3′ . . . GTT CAT CTA ACC CCT GAG GAG . . . 5′
(a) Using the segment shown above, determine the sequence of the corresponding mRNA sequence. Indicate the 5′ and 3′ ends. (2 points maximum: 1 point for correct sequence with a maximum of one error; 1 point for proper orientation of the 5′ and 3′ ends)
5′ . . . CAA GUA GAU UGG GGA CUC CUC . . . 3′
(b) Using the table provided, determine the amino acid sequence of the polypeptide fragment. (2 points for
correct sequence; only 1 point if sequence contains an error)
gln – val – asp – trp – gly – his – leu
Changed AA may lead to a change in the structure of the protein. Possible elaboration points:
• Change is in the folding into the tertiary or quaternary structure.
• Some AA side groups are more important than others, e.g., cysteine forms disulfide bridges.
• Some AA can be interchanged with no effect on the structure due to lack of interactive side groups.

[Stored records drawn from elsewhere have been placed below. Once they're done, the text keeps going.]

Organism: Pelobacter propionicus DSM 2379, genome GCF_000015045.1 (Thermodesulfobacteriota); 5 of 37 orthologous groups of one pathway present.

- MltE, Lytic murein transglycosylase or regulatory protein (may contain LysM/invasin domain), includes type III secretion system proteins IagB/IpgF/YsaH (COG0741): PPRO_RS00950 (WP_011734143.1, 168 aa), PPRO_RS01910 (WP_011734341.1, 498 aa), PPRO_RS04050 (WP_041532121.1, 199 aa), PPRO_RS04275 (WP_011734812.1, 258 aa), PPRO_RS06495 (WP_232286701.1, 647 aa), PPRO_RS10420 (WP_011735973.1, 210 aa), PPRO_RS18865 (WP_232286738.1, 162 aa)
- SctL, Flagellar biosynthesis/Type III secretion system stator protein FliH/YscL/OrgB/HrpE, SctL family (COG1317): PPRO_RS17050 (WP_198138301.1, 259 aa)
- SctN, Flagellar biosynthesis/Type III secretion system ATPase FliI/YscN/InvC/EscN, SctN family (COG1157): PPRO_RS17055 (WP_011737238.1, 439 aa)
- SctQ, Flagellar biosynthesis/Type III secretion system protein FliN/YscQ/SpaO/HrcQ, SctQ family (COG1886): PPRO_RS17100 (WP_011737247.1, 99 aa)
- YlqH, Type III secretion system substrate exporter, FlhB-like (COG2257): PPRO_RS16995 (WP_011737226.1, 108 aa)
Not found in this genome: FlgN (COG3418), LcrH (COG6021), LcrQ (COG6030), SctA (COG6009), SctB (COG6010), SctD (COG6011), SctE (COG5613), SctF (COG6012), SctG (COG3126), SctI (COG6013), SctJ (COG4669), SctK (COG6014), SctO (COG6015), SctP (COG6016), SctR (COG4790), SctS (COG4794), SctT (COG4791), SctU (COG4792), SctV (COG4789), SctW (COG6017), SycN (COG6023), TyeA (COG6024), YopE (COG6025), YopH (COG5599), YopM (COG4886), YopP (COG6026), YopR (COG6028), YopT (COG6029), YscB (COG6020), YscE (COG6019), YscG (COG6018), YscX (COG6022)

Pathway or system: Type III secretion system.
Type III secretion system in Cronobacter sakazakii ATCC 29544

Genome GCF_000982825.1 (Gammaproteobacteria); 6 of 37 orthologous groups present.

- FlgN, Flagellar biosynthesis/type III secretory pathway chaperone FlgN (COG3418): CSK29544_RS17795 (WP_004385219.1, 141 aa)
- MltE, Lytic murein transglycosylase or regulatory protein (may contain LysM/invasin domain), includes type III secretion system proteins IagB/IpgF/YsaH (COG0741): CSK29544_RS00290 (WP_004387418.1, 457 aa), CSK29544_RS01365 (WP_007889182.1, 644 aa), CSK29544_RS07855 (WP_007870939.1, 360 aa), CSK29544_RS13700 (WP_029039138.1, 203 aa), CSK29544_RS14870 (WP_029039603.1, 873 aa)
- SctG, Type III secretion system pilotin YscW/InvH/MxiM, SctG/YbaY family (COG3126): CSK29544_RS20235 (WP_004386081.1, 190 aa)
- SctL, Flagellar biosynthesis/Type III secretion system stator protein FliH/YscL/OrgB/HrpE, SctL family (COG1317): CSK29544_RS12765 (WP_004384855.1, 234 aa)
- SctN, Flagellar biosynthesis/Type III secretion system ATPase FliI/YscN/InvC/EscN, SctN family (COG1157): CSK29544_RS12760 (WP_012124387.1, 456 aa)
- SctQ, Flagellar biosynthesis/Type III secretion system protein FliN/YscQ/SpaO/HrcQ, SctQ family (COG1886): CSK29544_RS12735 (WP_004388142.1, 154 aa)
Not found in this genome: LcrH (COG6021), LcrQ (COG6030), SctA (COG6009), SctB (COG6010), SctD (COG6011), SctE (COG5613), SctF (COG6012), SctI (COG6013), SctJ (COG4669), SctK (COG6014), SctO (COG6015), SctP (COG6016), SctR (COG4790), SctS (COG4794), SctT (COG4791), SctU (COG4792), SctV (COG4789), SctW (COG6017), SycN (COG6023), TyeA (COG6024), YlqH (COG2257), YopE (COG6025), YopH (COG5599), YopM (COG4886), YopP (COG6026), YopR (COG6028), YopT (COG6029), YscB (COG6020), YscE (COG6019), YscG (COG6018), YscX (COG6022)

• Change to enzyme’s active or allosteric site is especially damaging.
• Others as appropriate.
(d)
Common conditions include:
• Tay-sachs
• Sickle-cell anemia
• Increased cancer risk (P53 gene)
• Cystic fibrosis
• Hemophilia
• Others as appropriate
(e)
Techniques include:
• Microarray assays to compare novel and mutant DNA
• DNA sequencing
• RFLP markers
• Presence of diagnostic phenotype
• Specific marker for mutated sequence
• Others as appropriate (Note: VNTR and Karyotyping are not appropriate techniques.)